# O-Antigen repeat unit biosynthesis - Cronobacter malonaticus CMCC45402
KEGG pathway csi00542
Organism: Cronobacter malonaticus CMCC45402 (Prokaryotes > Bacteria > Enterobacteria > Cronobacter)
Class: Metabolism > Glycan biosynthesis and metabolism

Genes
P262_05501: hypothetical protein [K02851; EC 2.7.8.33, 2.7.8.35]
= = = = =
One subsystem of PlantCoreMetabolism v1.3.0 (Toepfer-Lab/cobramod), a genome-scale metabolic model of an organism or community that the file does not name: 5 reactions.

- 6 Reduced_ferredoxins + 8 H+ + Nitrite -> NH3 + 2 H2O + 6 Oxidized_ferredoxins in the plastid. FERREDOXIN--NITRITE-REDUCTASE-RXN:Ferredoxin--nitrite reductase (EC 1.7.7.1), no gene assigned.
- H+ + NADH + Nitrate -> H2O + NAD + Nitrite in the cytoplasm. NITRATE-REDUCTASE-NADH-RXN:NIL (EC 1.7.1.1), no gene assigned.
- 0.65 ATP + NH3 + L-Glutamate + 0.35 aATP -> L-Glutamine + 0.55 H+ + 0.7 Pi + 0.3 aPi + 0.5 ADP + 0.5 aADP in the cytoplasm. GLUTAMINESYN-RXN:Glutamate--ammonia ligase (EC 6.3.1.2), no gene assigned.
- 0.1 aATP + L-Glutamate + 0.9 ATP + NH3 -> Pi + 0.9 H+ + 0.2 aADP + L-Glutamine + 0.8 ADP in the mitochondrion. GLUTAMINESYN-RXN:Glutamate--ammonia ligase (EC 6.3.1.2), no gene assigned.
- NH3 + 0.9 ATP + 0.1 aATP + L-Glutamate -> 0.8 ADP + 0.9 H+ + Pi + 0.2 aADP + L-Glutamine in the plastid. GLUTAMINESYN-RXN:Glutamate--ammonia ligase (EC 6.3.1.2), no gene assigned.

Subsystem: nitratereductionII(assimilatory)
= = = = =
* TASK REQUIREMENTS
Please, from the entries above, set down exactly the lines from the one containing "- 0.65 ATP +" through the one containing "- 0.1 aATP +", and only those.

* RESULT OF THIS TASK
- 0.65 ATP + NH3 + L-Glutamate + 0.35 aATP -> L-Glutamine + 0.55 H+ + 0.7 Pi + 0.3 aPi + 0.5 ADP + 0.5 aADP in the cytoplasm. GLUTAMINESYN-RXN:Glutamate--ammonia ligase (EC 6.3.1.2), no gene assigned.
- 0.1 aATP + L-Glutamate + 0.9 ATP + NH3 -> Pi + 0.9 H+ + 0.2 aADP + L-Glutamine + 0.8 ADP in the mitochondrion. GLUTAMINESYN-RXN:Glutamate--ammonia ligase (EC 6.3.1.2), no gene assigned.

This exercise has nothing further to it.